*Prompt:*
Would you return, word for word, the lines of the data below from the line with "Organism: Brucella abortus" through the line with "Cobalamin biosynthesis, anaerobic, uroporphyrinogen", and no others?

*Information shown:*
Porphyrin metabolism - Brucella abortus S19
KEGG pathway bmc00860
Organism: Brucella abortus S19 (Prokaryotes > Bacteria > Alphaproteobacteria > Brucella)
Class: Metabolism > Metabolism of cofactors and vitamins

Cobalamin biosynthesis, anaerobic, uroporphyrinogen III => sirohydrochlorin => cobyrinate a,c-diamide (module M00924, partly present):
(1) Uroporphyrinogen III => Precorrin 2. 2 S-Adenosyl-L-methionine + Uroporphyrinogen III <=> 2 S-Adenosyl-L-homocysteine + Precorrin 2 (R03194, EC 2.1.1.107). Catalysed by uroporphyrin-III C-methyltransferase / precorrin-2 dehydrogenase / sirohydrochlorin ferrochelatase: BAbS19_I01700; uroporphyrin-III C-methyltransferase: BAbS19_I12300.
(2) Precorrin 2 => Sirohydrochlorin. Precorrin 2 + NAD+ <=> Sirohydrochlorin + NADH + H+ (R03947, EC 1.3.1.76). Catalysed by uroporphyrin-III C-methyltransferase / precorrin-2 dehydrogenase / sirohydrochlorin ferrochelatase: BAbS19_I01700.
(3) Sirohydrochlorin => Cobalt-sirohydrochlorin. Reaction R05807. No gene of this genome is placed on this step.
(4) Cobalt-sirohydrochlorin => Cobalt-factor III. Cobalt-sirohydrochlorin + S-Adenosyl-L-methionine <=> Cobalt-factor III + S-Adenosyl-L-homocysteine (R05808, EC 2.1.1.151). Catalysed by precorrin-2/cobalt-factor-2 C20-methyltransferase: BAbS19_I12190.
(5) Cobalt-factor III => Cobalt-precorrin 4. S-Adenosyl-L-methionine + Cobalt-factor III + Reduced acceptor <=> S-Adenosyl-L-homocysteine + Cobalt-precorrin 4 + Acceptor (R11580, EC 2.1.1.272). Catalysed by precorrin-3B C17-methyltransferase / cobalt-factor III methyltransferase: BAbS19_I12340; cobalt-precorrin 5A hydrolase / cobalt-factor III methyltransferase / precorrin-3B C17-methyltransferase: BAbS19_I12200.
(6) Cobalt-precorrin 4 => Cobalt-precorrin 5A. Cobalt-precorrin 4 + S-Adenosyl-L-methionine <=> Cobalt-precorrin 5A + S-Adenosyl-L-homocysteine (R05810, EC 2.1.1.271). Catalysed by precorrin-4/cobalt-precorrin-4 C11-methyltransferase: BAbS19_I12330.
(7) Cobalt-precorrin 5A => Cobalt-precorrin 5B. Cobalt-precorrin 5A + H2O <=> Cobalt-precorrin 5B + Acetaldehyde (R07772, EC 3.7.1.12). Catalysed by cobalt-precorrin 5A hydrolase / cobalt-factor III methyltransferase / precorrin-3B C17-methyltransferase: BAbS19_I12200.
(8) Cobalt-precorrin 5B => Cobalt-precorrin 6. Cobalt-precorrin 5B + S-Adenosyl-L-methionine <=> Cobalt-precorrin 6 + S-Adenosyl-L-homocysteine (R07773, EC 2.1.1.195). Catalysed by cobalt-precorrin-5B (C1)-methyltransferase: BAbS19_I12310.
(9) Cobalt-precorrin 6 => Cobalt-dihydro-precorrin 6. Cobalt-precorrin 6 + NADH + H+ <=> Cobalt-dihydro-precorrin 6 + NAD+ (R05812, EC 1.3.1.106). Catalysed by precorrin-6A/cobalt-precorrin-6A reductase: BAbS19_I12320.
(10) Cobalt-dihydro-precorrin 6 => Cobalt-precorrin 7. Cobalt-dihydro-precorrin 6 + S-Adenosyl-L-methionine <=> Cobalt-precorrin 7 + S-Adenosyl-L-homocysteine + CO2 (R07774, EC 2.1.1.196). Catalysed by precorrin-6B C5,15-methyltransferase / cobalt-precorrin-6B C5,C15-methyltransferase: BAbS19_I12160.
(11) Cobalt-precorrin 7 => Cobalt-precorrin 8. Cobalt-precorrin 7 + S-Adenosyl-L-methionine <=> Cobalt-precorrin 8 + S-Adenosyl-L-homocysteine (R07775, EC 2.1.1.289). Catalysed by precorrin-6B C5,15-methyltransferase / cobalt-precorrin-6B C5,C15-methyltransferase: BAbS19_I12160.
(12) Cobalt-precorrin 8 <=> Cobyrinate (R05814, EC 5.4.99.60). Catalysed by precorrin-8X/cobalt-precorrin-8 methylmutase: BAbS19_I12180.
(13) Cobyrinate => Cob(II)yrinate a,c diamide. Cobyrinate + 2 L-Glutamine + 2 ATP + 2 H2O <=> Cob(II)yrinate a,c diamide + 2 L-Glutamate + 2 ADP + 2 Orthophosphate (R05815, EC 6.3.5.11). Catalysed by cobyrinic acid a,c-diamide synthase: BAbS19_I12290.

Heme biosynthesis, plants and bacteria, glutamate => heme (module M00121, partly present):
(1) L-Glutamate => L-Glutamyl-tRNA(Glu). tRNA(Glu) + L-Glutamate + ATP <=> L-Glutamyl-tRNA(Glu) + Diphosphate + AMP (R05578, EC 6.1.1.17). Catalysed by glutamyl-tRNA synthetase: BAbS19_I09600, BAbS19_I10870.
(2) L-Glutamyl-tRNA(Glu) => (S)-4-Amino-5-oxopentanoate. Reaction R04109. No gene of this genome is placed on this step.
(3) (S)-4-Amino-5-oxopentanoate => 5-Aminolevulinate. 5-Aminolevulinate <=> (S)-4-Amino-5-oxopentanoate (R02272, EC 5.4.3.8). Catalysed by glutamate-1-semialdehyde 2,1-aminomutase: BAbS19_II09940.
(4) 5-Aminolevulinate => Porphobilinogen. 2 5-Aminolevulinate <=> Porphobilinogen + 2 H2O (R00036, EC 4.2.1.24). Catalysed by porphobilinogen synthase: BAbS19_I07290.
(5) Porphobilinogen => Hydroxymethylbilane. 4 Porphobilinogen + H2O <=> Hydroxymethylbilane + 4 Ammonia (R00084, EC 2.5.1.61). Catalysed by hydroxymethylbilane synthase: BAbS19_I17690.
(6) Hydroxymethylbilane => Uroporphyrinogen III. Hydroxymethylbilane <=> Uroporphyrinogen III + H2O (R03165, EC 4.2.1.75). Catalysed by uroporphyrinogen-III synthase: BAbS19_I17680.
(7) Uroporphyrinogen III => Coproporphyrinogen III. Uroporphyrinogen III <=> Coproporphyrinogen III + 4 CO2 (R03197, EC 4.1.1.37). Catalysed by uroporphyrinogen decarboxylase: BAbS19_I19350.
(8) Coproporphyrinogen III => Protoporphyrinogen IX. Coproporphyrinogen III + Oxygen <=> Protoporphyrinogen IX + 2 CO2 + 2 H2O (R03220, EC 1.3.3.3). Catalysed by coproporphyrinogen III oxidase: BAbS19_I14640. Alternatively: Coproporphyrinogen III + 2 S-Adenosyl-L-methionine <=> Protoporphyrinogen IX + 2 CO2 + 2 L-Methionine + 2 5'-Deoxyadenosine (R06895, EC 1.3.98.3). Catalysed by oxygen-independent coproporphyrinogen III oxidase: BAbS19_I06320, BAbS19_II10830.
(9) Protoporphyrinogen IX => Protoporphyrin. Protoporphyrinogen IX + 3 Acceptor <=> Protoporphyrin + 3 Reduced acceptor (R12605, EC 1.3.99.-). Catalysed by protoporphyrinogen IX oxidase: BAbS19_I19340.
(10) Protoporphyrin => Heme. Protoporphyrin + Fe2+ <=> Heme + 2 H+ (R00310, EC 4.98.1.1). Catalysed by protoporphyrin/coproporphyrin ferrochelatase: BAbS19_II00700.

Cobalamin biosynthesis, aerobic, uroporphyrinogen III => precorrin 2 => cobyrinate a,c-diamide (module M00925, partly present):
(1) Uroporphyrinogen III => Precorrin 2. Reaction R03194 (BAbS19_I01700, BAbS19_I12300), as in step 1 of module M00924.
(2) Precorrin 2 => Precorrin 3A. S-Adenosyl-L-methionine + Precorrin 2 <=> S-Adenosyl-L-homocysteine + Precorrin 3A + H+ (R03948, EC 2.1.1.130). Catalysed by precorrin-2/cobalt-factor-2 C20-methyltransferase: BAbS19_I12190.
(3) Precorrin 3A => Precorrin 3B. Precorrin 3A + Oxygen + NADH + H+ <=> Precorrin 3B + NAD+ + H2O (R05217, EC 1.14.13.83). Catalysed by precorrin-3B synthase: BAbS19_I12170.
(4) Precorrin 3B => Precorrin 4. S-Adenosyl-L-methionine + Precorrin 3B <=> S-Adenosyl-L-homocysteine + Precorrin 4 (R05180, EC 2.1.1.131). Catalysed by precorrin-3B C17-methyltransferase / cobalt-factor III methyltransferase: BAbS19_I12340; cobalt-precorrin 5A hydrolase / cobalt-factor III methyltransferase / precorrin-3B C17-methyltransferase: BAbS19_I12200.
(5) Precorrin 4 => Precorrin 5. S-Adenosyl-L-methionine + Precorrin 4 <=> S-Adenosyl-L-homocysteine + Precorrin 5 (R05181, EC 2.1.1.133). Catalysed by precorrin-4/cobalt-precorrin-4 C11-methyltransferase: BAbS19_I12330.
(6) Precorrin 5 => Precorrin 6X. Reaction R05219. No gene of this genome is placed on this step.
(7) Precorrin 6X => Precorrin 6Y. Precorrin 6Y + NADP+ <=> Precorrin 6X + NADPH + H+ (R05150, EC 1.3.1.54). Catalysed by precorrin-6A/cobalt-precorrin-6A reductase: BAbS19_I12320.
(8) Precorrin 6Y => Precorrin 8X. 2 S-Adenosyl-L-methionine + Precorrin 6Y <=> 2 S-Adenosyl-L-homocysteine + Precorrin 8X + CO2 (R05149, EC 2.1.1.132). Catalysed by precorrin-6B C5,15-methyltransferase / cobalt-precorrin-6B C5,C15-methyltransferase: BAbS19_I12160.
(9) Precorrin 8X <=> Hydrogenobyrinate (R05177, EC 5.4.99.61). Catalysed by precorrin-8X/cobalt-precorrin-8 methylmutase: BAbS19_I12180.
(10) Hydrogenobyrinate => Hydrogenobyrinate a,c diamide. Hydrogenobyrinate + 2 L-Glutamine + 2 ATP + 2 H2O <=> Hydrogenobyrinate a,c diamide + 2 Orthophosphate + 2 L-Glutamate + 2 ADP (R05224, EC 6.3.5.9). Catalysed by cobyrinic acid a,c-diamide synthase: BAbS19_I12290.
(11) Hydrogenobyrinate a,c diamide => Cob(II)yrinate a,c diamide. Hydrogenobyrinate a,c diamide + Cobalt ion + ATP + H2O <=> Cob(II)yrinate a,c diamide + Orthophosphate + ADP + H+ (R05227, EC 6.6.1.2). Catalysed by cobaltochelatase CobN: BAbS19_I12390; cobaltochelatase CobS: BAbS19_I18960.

* * *

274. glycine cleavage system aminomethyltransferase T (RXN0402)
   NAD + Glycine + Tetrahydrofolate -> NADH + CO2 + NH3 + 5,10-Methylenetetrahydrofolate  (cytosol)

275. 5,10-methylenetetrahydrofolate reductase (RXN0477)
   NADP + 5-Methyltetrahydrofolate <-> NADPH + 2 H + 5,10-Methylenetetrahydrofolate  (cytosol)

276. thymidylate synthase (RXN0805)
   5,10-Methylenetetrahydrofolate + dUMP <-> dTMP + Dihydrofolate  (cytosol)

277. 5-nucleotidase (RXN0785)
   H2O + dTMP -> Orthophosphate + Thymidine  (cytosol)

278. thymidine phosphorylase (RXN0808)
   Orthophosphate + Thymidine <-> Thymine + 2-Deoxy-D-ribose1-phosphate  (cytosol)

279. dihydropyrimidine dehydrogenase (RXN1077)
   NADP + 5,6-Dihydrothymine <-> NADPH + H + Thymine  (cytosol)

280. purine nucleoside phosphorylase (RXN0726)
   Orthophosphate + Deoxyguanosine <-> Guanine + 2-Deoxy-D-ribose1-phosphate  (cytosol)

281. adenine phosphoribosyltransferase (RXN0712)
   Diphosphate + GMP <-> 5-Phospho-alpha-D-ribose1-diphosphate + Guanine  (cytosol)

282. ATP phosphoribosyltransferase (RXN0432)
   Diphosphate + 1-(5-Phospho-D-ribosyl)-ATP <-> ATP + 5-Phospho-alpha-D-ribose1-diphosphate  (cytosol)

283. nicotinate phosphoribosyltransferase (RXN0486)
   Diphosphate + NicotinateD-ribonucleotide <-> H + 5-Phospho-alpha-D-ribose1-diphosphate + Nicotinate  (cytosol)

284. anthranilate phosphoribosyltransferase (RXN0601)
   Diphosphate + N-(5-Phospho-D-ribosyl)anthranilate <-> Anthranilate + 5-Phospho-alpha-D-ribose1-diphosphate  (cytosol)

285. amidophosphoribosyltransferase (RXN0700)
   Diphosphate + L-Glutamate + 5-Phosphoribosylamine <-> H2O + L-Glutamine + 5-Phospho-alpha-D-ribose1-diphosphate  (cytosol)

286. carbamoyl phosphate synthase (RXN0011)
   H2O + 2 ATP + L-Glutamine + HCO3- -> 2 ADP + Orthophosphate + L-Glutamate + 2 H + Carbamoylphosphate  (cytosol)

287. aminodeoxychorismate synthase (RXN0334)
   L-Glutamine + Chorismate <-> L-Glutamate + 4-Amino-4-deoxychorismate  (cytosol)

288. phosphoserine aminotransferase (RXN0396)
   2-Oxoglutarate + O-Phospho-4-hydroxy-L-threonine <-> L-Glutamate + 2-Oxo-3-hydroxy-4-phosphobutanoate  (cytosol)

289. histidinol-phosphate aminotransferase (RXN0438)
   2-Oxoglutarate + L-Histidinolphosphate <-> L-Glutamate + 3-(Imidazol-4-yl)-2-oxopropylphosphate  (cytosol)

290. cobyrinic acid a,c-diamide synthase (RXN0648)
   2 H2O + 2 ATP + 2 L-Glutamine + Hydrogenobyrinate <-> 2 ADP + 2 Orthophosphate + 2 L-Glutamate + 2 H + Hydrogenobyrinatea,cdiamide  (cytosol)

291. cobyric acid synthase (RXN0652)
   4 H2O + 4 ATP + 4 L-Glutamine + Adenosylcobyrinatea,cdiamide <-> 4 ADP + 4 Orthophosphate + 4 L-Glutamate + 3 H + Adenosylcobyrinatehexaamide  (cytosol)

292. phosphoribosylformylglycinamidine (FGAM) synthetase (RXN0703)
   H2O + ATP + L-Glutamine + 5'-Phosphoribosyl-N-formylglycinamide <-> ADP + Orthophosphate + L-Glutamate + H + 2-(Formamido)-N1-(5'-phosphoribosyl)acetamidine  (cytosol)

*Exercise response:*
Organism: Brucella abortus S19 (Prokaryotes > Bacteria > Alphaproteobacteria > Brucella)
Class: Metabolism > Metabolism of cofactors and vitamins

Cobalamin biosynthesis, anaerobic, uroporphyrinogen III => sirohydrochlorin => cobyrinate a,c-diamide (module M00924, partly present):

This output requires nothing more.